Commiphora wightii - guggal
- Crop maturity and harvesting : The plant should be allowed to grow for at least five to six years before commencing incision of thick branches for extracting oleo-gum resin. The oleo-gum resin is tapped during winter, from November–February, by making a 7–10-cm long incision in the main stem near the base. The cut part is completely covered with resin in about a month’s time. The exuded gum secreted is collected every week up to one month after which further exudation of gum stops.
- Post-harvest management : After collection, the oleo-gum resin is stored in airtight plastic containers.
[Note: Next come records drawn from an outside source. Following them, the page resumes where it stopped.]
SYCP1, MYH13, PLA2G4A, TJP1, EEA1, GPR156, MMP16, ADAMTS9-AS2, PCP4, EGFL6, BTG4, FAM194C, NKAPL, PTPRO, NIPAL1, TNIP1, AFF2, RAB3IL1, BABAM2, MEGF9, MYBL2, FTCDNL1, ADCY10, CCDST, CDKN2B-AS1,
FGD4, LOC152225, KDM5A, DNAJC5, PAQR5, ABCD1, SMG6, SLC27A1, TPD52, LOC100506207, THSD7A, LOC100134391, CYP2B6, LRRN1, RNF144A, LOC100507564, EHD2, SIMC1, SNX24, STYK1, NOX5, FLACC1, ZNF618, APBA1, PRAG1,
NPAS2, NELL2, LRRFIP1, CERS2, SP140, GRIP2, EYA2, ADGRV1, PLAA, NAA35, PPA2, RPH3A, POU6F2, PAWR, SMARCAD1, HSP90AA1, MRTFA, NFIA, LINC00316, KANK4, DNAH6, STARD9, INTS7, MYH14, RASGEF1A,
LIMD1, ADAM18, GALK2, CYP1A1, MORF4L1, GRIA4, KATNAL1, SLC16A7, NCOA7, CYRIB, LINC00479, ZNF292, BCAS4, SHISA6, NLRP5, MYO1H, RANBP17, LOC339568, CELF5, CCND3, CTPS2, MGST2, SIRPA, LRRN2, KCNH2,
SERINC5, SHB, NRDC, UBIAD1, FAT1, PIAS3, MAP7, ZCCHC14, TPST2, CPB2, BPIFC, PRDM11, ENDOD1, TOX, HUNK, LTBP2, PAX3, COL28A1, LRRC7, NRIP1, PTCHD4, LOC100507195, PARP1, LOC145845, ME1,
PRKAR2B, CHRNA2, AQP9, GATA4, MARCHF1, SWAP70, GLYATL3, ARNT2, RAB10, CDK10, DECR1, NTN1, SENP8, ULK3, NEK7, H3-3A, RIN3, ATP2A1, PARVB, CD2AP, ZNF239, SH2B1, GRK4, GLI3, TBC1D7,
CRYBB1, LAYN, NFKBIL1, LONRF3, MAN2A1, RAP1GDS1, BDKRB2, FCHO1, PRR11, CLEC7A, LINC02898, GABRA5, CSGALNACT2, AFAP1L1, BZW2, MSMB, LOC349160, RAB3B, CNNM1, PDGFC, DDX5, MEIOC, MPI, LINC02906, COMMD10,
LOC100652824, FAT4, LOC284788, TUB, BIRC5, PAK2, ZNF695, PHF7, ENPP1, PC, FAM219B, RASGRP4, CNPY1, CLECL1, HNF4A, PPFIA2, NPHP4, POC5, GRAMD2A, LINC00558, EXOC5, SLC26A4, COL4A3, SAMD4A, CORO2B,
ABCA3, STK33, COLEC12, PRKCZ, YEATS2, USP42, GAB2, COX5A, LSM1, NEDD4, CSF2RB, PPP3CB, ADGRL2, ANKDD1B, BTN2A2, RPSAP52, BOLA3, TOGARAM1, RPS15A, VPS41, GLRA3, UTP11, DCLRE1A, ZNF536, MTMR6,
AGPAT5, ATL1, FAM124B, HPCAL1, CYP4F3, MARK2, FSD1L, NUBPL, TRPM3, C12orf42, NSMCE2, DTNB, BCAP31, RAC1, SYCE1, STAB2, GPR12, MEF2C, DMXL1, DSCAML1, SHROOM3, CLEC4A, HOXD-AS2, CYP7B1, CIT,
CCDC6, MECP2, AGR3, NLGN4X, WASHC5, SDK2, FRMD4B, GRIA3, OLFML1, PSMD9, SEPTIN2, AIFM3, CPE, ACSS3, ABL1, BAALC, SVEP1, RTN1, UBE2A, EML5, ADRA1B, ADGRF3, TG, STK4, IL16,
VIPR1, SH3GL3, CCDC184, SEC14L1, CFAP69, IRF8, LINC01588, PGM2L1, DNAI2, CFAP43, LIMS2, DPP4, PDZD7, ANXA1, PHACTR3, CD93, TOGARAM2, KLHL29, IFRD1, TAOK2, KLHL2, PSAT1, GAS6, BCL11A, C1orf167,
JARID2, ANXA9, CCDC12, PLA2R1, RBM15B, CBFA2T3, NLGN1, FURIN, DMRT1, STX18, ATF7IP2, HK1, TFB2M, LOC100506446, ZNF816, ANTXR1, SLC25A48, MAP4K5, ZMAT4, FZD2, LOC100132891, FHAD1, ANKRD27, DNM1, EDEM2,
WDSUB1, CPLX2, POLA1, SLC23A2, CALN1, KCNG2, COL6A2, TNNT3, ST6GAL1, TBC1D2, TGFBR3, FBP1, GRAP2, EHBP1, MYO5A, TRIM44, TRPM7, NMRK1, TSHB, MORN5, SEMA4A, SH3TC2, PSMF1, CPVL, NPTXR,
IGF2BP3, CABLES1, WSCD2, GLG1, PUM1, CRLS1, DLX6-AS1, RIPK2, RGS17, ATXN7, ZNF716, RASIP1, MARCHF10, PHLPP2, SBF2, RHOA, CREG1, SLC44A5, ATP1A4, ERAP1, PDXDC1, ZNF626, PRDM12, MTMR10, CCDC146,
SECISBP2L, RPAP2, AHSA1, PLCXD2, VAT1, MAPKAP1, KDM4D, ACVR1, PERP, RBM45, SPPL3, WBP2NL, GLMN, NFATC2, PLCXD3, CNGA3, OR10A6, TRPC5, AKAP9, CCDC191, IGSF11, SEPTIN3, RBM20, XYLT1, PSMA8,
DUSP16, SP100, ADGRD1, RGS5, ACYP2, INPP4A, PROX1-AS1, CAMKK1, UOX, ATR, HEATR1, HRH1, MICAL3, S100Z, IL34, MMP24, LGR6, DHX57, SETD4, EDNRB, DDC, PPP1R36, MTHFD2, HOMER1, KRT4,
MAP3K9, NID1, NLRP11, COP1, C1orf146, PCBP3, ATP6V0A4, ITK, RCSD1, TBC1D15, C21orf91, GPC4, MATN2, FHIP1B, HNRNPC, DYSF, FBXO40, PDZD8, ANXA6, DIO3, CRPPA, UCHL3, STMN4, CACNA1G, EIF4E3,
PRDM1, N4BP2, NUGGC, ZNF623, REPIN1, ZC3H7A, SASH1, PRIM2, NAGA, ABHD17C, CATSPERB, MPP7, CCDC3, SMAD5, FASTKD1, THTPA, NTNG1, VPS13A, DTX1, CYP4F8, FUT4, BCKDHB, COL14A1, EIF3F, NIBAN1,
TBCD, PAK5, MYOF, TNRC6A, GTF2IRD1, AGXT2, ZC4H2, TMEM181, TSHZ1, UCHL1, MTARC2, LHX6, GRB14, ANK1, CARS2, MSH5, LEPROT, GOLM2, PRDM5, UTP20, LOXL2, SLC35A5, ELAPOR2, MAP1B, IL6R,
GABRR2, UGT2B4, DENND5B, ADRB2, ADCY8, STAU2, FGF10, JHY, GPR139, NCOA5, LIPC, MDGA1, PLA2G4C, AXIN1, PRICKLE1, ITGBL1, BFSP2, ARHGAP31, BCAR1, SH2D3C, C9orf72, LOC100288974, AGBL3, IQCH, GSTZ1,
HACD2, MPRIP, NIN, DNAAF9, FSTL1, LPCAT1, NCAN, TP63, SIRPG, SELE, CRACDL, PDE7A, CBLL1, ZRANB1, GCOM1, ANO1, TACC1, TMEM51, ATP11A, PPP2R5C, ARHGEF38, SULT1E1, LOC100422737, CACNA1E, SLAIN1,
CSNK1G3, WDR1, TAFA5, RNF175, PEMT, ADAMTS15, TMCC1, ITSN2, BTBD16, KDR, GTF2A1, CAST, MED26, DDX60L, CC2D2A, PTPRU, SLC8A2, MAGOH, PPP3CA, SLC35D4, OPN5, SERPING1, RAPGEF4, CDH10, C1QTNF7,
LY75, CAPN5, SLC13A1, EPAS1, SH3KBP1, DNAH9, PIK3C2B, KLKB1, SULT6B1, NEDD9, OFCC1, RARB, SLC38A10, KCNK1, MEGF6, SGCG, ABCC10, ST8SIA1, EFCAB8, LYPD6B, AKAP1, BMPER, ANKRD11, TRAF3, LOC728730,
FRRS1L, SERPINB11, LOC729911, KRT15, POMT2, CARD8, HPGDS, EVA1C, RSPO2, FBN3, RGS11, LRRC31, UBE2F-SCLY, BICDL1, TMEM135, AMBRA1, UNC5B, CHST3, CERCAM, TRIM2, FYB2, ABCC6, FLJ16171, CILP, SRFBP1,
TIAM2, RAD54L2, ZNF284, MAMDC2, EDARADD, HMGCLL1, FMO3, PSORS1C1, FARS2, MIPOL1, MTCL1, LCLAT1, ZFP14, MTCH2, DOCK9, OLA1, ZCCHC2, FAM81A, KDM1B, ZC3HAV1, P2RY6, SPART, SIK3, TMEM233, PLD1,
STXBP4, TMEM87B, DBT, SELL, SORCS3, LINC00473, CHST10, COL24A1, DDX18, MEIOB, RAB4B, TRIO, PLSCR4, TMTC4, POLR3A, ANGPT4, RAD18, MEST, BEAN1, PALD1, NKPD1, FAM110C, SIM2, SLC35F2, EEPD1,
NUP37, TMEM209, LOC100506944, CCDC150, CASP7, CRTC1, CHD6, AFAP1, SLC10A7, MED25, SAMD5, RGS12, GLCCI1, ITPR3, BTRC, ZNF532, ZNF609, PLEKHA8P1, PLCH1, NR5A2, ERBIN, PIAS1, CYRIA, SLC37A1, TXNRD2,
CEP85L, SEL1L3, LGALS2, LOC63930, UNC13A, DDX27, CTTNBP2, VAMP4, NEB, PPP4R2, CDHR3, FASTKD2, PODXL, SPATA16, MC1R, LY86-AS1, ARMH4, GIPC2, JAZF1, LOC284080, SLC7A7, ABCG1, ZFP82, SEMA3D, ZNF664-RFLNA,
INPP4B, COL6A6, ZFHX2, RIN2, TUBA8, AKAP12, SLCO6A1, KCTD16, DCBLD1, VIPR2, SMAD5-AS1, PKIA, ZNF277, GNA14, GLRX3, ARHGEF10, MTHFS, PRAMENP, ARMC9, SLC7A11, PLEKHA6, GNAQ, FAF2, GUCY1B2, CDHR1,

- Chemical constituents : The gum resin contains 3.2% gum and 19.5% mineral matter chiefly consisting of silicon dioxide, magnesium, calcium, iron, and aluminium. It also contains about 1.5% essential oil, which contains 6.5% myrcene and 11% dinyrcene. A number of steroids have also been isolated from guggul like Z-guggul sterone and E-guggulosterol I, II, and III.
- Yield : A yield of 120–130 kg oleo-gum resin is obtained per hectare after about eight years.
Source : Agro- Techniques of selected medicinal plants.